Then represent each inequality as a rectangle as shown in the picture. Different inequalities should correspond to rectangles of different heights. It is convenient to (for instance) mark the top corners with either filled or hollow circles: filled circles tell you that the inequality includes the corresponding point, while hollow circles tell you they do not. In your example

  • in the equation $\color{red}{2<x<7}$, since neither $2$ and $7$ are part of the solution, then you mark both the top vertices with a hollow circle;
  • in the equation $\color{blue}{4\leq x\leq 7}$, both $4$ and $7$ are part of the solution, therefore the corresponding vertices are to be marked with a filled circle.

Since you are looking for the intersection of the two equations, you are interested in the region (of the real line) that belongs to both the two, i.e. the one that goes from $4$ to $7$.

Now, how can we tell whether $4$ and $7$ are part of the solution or not?
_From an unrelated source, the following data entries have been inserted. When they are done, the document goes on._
33. L-Serine hydro-lyase (adding homocysteine) (R04942), EC 4.2.1.22
   L-Serine + Selenohomocysteine <-> H2O + L-Selenocystathionine  (system)
   Genes: PP_4571 or PP_1113

34. AMP,sulfite:acceptor oxidoreductase (adenosine-5'-phosphosulfate-forming) (R00860), EC 1.8.99.2
   AMP + Acceptor + Sulfite <-> Reduced acceptor + Adenylyl sulfate  (system)
   Genes: PP_0205

35. glycine:acceptor oxidoreductase (cyanide-forming) (R00374), EC 1.4.99.5
   2 Acceptor + Glycine <-> CO2 + 2 Reduced acceptor + H+ + Cyanide ion  (system)
   Genes: PP_4456

36. NADH:ubiquinone oxidoreductase (R02166), EC 1.6.5.3
   Acceptor + Ubiquinol <-> Reduced acceptor + Ubiquinone  (system)
   Genes: PP_1803 or PP_0918 or PP_2986 or PP_4119 or PP_4121 or PP_4122 or PP_2183 or PP_4123 or PP_2184 or PP_4124 or PP_2185 or PP_4125 or PP_4126 or PP_4127 or PP_4128 or PP_4129 or PP_2230 or PP_4130 or PP_4131 or PP_2228

37. protoheme,hydrogen-donor:oxygen oxidoreductase (beta-methene-oxidizing, hydroxylating) (R10510), EC 1.14.99.48
   4 Oxygen + 5 Reduced acceptor + Heme <-> 4 H2O + 5 Acceptor + Formaldehyde + Fe2+ + 15-Oxo-beta-bilirubin  (system)
   Genes: PP_2592 or PP_2416 or PP_4687

38. O-Succinyl-L-homoserine succinate-lyase (adding cysteine) (R02508), EC 2.5.1.48
   Succinate + Cystathionine <-> L-Cysteine + O-Succinyl-L-homoserine  (system)
   Genes: PP_0659

39. L-cysteine:sulfur-acceptor sulfurtransferase (R11528), EC 2.8.1.7
   L-Cysteine + [Protein]-L-cysteine <-> L-Alanine + [Protein]-S-sulfanyl-L-cysteine  (system)
   Genes: PP_1529 or PP_0842 or PP_2435 or PP_4350

40. N-Acetylmuramoyl-Ala amidohydrolase (R04112), EC 3.5.1.28
   H2O + N-Acetylmuramoyl-Ala <-> L-Alanine + N-Acetylmuramate  (system)
   Genes: PP_0130 or PP_4897

41. [enzyme]-S-sulfanylcysteine:sulfur-acceptor sulfurtransferase (R11529), EC 2.8.1.7
   [Protein]-L-cysteine + [Enzyme]-S-sulfanylcysteine <-> [Enzyme]-cysteine + [Protein]-S-sulfanyl-L-cysteine  (system)
   Genes: PP_0842 or PP_2435 or PP_4350

42. NADH:(quinone-acceptor) oxidoreductase (R03643), EC 1.6.5.2
   NADH + H+ + Vitamin K <-> NAD+ + Reduced Vitamin K  (system)
   Genes: PP_3720 or PP_2789 or PP_1644

43. tRNA-guanosine34:queuine tRNA-D-ribosyltransferase (R03789), EC 2.4.2.29
   Queuine + tRNA guanine <-> Guanine + tRNA queuine  (system)
   Genes: PP_0833

44. tRNA-guanosine34:7-aminomethyl-7-carbaguanine tRNA-D-ribosyltransferase (R10209), EC 2.4.2.29
   tRNA guanine + 7-Aminomethyl-7-carbaguanine <-> Guanine + tRNA 7-aminomethyl-7-carbaguanine  (system)
   Genes: PP_0833

45. L-leucyl-tRNA(Leu):protein leucyltransferase (R03813), EC 2.3.2.6
   Protein + L-Leucyl-tRNA <-> tRNA(Leu) + L-Leucyl-protein  (system)
   Genes: PP_4005

46. L-leucyl-tRNA(Leu):[protein] N-terminal L-lysine leucyltransferase (R11443), EC 2.3.2.6
   L-Leucyl-tRNA + L-Lysyl-protein <-> tRNA(Leu) + L-Leucyl-L-lysyl-protein  (system)
   Genes: PP_4005

47. L-leucyl-tRNA(Leu):[protein] N-terminal L-arginine leucyltransferase (R11444), EC 2.3.2.6
   L-Leucyl-tRNA + L-Arginyl-protein <-> tRNA(Leu) + L-Leucyl-L-arginyl-protein  (system)
   Genes: PP_4005

48. L-leucyl-tRNA(Leu):[protein] N-terminal L-glutamate leucyltransferase (R11547), EC 2.3.2.29
   L-Leucyl-tRNA + L-Glutamyl-protein <-> tRNA(Leu) + L-Leucyl-L-glutamyl-protein  (system)
   Genes: PP_4006

49. L-leucyl-tRNA(Leu):[protein] N-terminal L-aspartate leucyltransferase (R11548), EC 2.3.2.29
   L-Leucyl-tRNA + L-Aspartyl-protein <-> tRNA(Leu) + L-Leucyl-L-aspartyl-protein  (system)
   Genes: PP_4006

50. (5-Glutamyl)-peptide:amino-acid 5-glutamyltransferase (R03867), EC 2.3.2.2
   Amino acid + Leukotriene C4 <-> 5-L-Glutamyl amino acid + Leukotriene D4  (system)
   Genes: PP_3535 or PP_4659

51. Monocarboxylic acid amide amidohydrolase (R03909), EC 3.5.1.4
   H2O + Monocarboxylic acid amide <-> Ammonia + Carboxylate  (system)
   Genes: PP_2932

52. linalool,NADH:oxygen oxidoreductase (8-hydroxylating) (R04366), EC 1.14.13.151
   NADH + Oxygen + H+ + 3,7-Dimethylocta-1,6-dien-3-ol <-> H2O + NAD+ + (E)-3,7-Dimethylocta-1,6-diene-3,8-diol  (system)
   Genes: PP_1950

53. (R)-2,3-dihydroxy-3-methylbutanoate:NADP+ oxidoreductase (isomerizing) (R04439), EC 1.1.1.86, 1.1.1.383
   NADP+ + (R)-2,3-Dihydroxy-3-methylbutanoate <-> NADPH + H+ + (S)-2-Acetolactate  (system)
   Genes: PP_4678

54. rxn03129 (R04547), EC 1.3.99.-
   FAD + 3alpha,7alpha-Dihydroxy-5beta-cholestanoyl-CoA <-> FADH2 + 3alpha,7alpha-Dihydroxy-5beta-cholest-24-enoyl-CoA  (system)
   Genes: PP_3492 or PP_2216 or PP_3725

55. rxn03148 (R04592), EC 1.3.99.-
   FAD + 3alpha,7alpha,12alpha-Trihydroxy-5beta-cholestanoyl-CoA <-> FADH2 + 3alpha,7alpha,12alpha-Trihydroxy-5beta-cholest-24-enoyl-CoA  (system)
   Genes: PP_3492 or PP_2216 or PP_3725

56. ATP:L-selenomethione S-adenosyltransferase (R04771), EC 2.5.1.6
   H2O + ATP + L-Selenomethionine <-> Orthophosphate + Diphosphate + Se-Adenosylselenomethionine  (system)
   Genes: PP_4967

57. 4-Carboxy-4-hydroxy-2-oxoadipate hydro-lyase (R04781), EC 4.2.1.80
   4-Carboxy-4-hydroxy-2-oxoadipate <-> H2O + 4-Carboxy-2-oxo-3-hexenedioate  (system)
   Genes: PP_2652

58. rxn03282 (R04805), EC 1.1.1.1
   NAD+ + 3alpha,7alpha,26-Trihydroxy-5beta-cholestane <-> NADH + H+ + 3alpha,7alpha-Dihydroxy-5beta-cholestan-26-al  (system)
   Genes: PP_5210 or PP_2988 or PP_4760 or PP_2962 or PP_0072 or PP_1720 or PP_2953 or PP_3606

59. 3alpha,7alpha-Dihydroxy-5beta-cholestan-26-al:NAD+ oxidoreductase (R04506), EC 1.2.1.3
   H2O + NAD+ + 3alpha,7alpha-Dihydroxy-5beta-cholestan-26-al <-> NADH + H+ + 3alpha,7alpha-Dihydroxy-5beta-cholestanate  (system)
   Genes: PP_2487 or PP_3646 or PP_1948 or PP_0708 or PP_5372 or PP_2694 or PP_5120 or PP_5258

60. (5-L-glutamyl)-peptide:Se-Methylselenocysteine 5-glutamyltransferase (R04935), EC 2.3.2.2
   (5-L-Glutamyl)-peptide + Se-Methyl-L-selenocysteine <-> Peptide + gamma-Glutamyl-Se-methylselenocysteine  (system)
   Genes: PP_3535 or PP_4659

61. Se-Adenosylselenohomocysteine hydrolase (R04936), EC 3.3.1.1
   H2O + Se-Adenosyl-L-selenohomocysteine <-> Adenosine + Selenohomocysteine  (system)
   Genes: PP_4976

62. Cyanoglycoside glucohydrolase (R04949), EC 3.2.1.21
   H2O + Cyanoglycoside <-> D-Glucose + Cyanohydrin  (system)
   Genes: PP_1403

63. rxn03874 (R05595), EC 4.2.1.17
   H2O + Crotonoyl-CoA <-> 3-Hydroxybutanoyl-CoA  (system)
   Genes: PP_3284 or PP_4030 or PP_3491 or PP_1412 or PP_3732 or PP_1845

64. (S)-3-Hydroxybutanoyl-CoA:NADP+ oxidoreductase (R05576), EC 1.1.1.157
   NADP+ + 3-Hydroxybutanoyl-CoA <-> NADPH + H+ + Acetoacetyl-CoA  (system)
   Genes: PP_3282 or PP_3755

65. 4-(phosphonooxy)threonine:NAD oxidoreductase (R05837), EC 1.1.1.262
   NAD+ + O-Phospho-4-hydroxy-L-threonine <-> NADH + CO2 + H+ + 3-Amino-2-oxopropyl phosphate  (system)
   Genes: PP_0402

That's where hollow and filled circles help us out: it should be easy to understand that the solution turns out to be $$ 4 ~\leq~ x ~<~ 7 $$ Can you tell why?

(edit) Further details:

Consider the following system of inequalities: $$ \begin{cases}\tag{S} \color{red}{2 < x < 7 \quad\vee\quad 9\leq x<11} \\[5pt] \color{blue}{4 \leq x < 10} \end{cases} $$ The '$\vee$' sign (logical or, set union) can be graphically translated as "draw another rectangle of the same height". Therefore the system (S) corresponds to the following graphical representation:

enter image description here

The solution, again, is the area spanned by both $\color{red}{red}$ and $\color{blue}{blue}$ rectangles, that is $$ 4 \leq x < 7 \quad\vee\quad 9\leq x <10 $$

It should be straightforward to understand how all these reasonings apply to systems of more than two inequalities as well.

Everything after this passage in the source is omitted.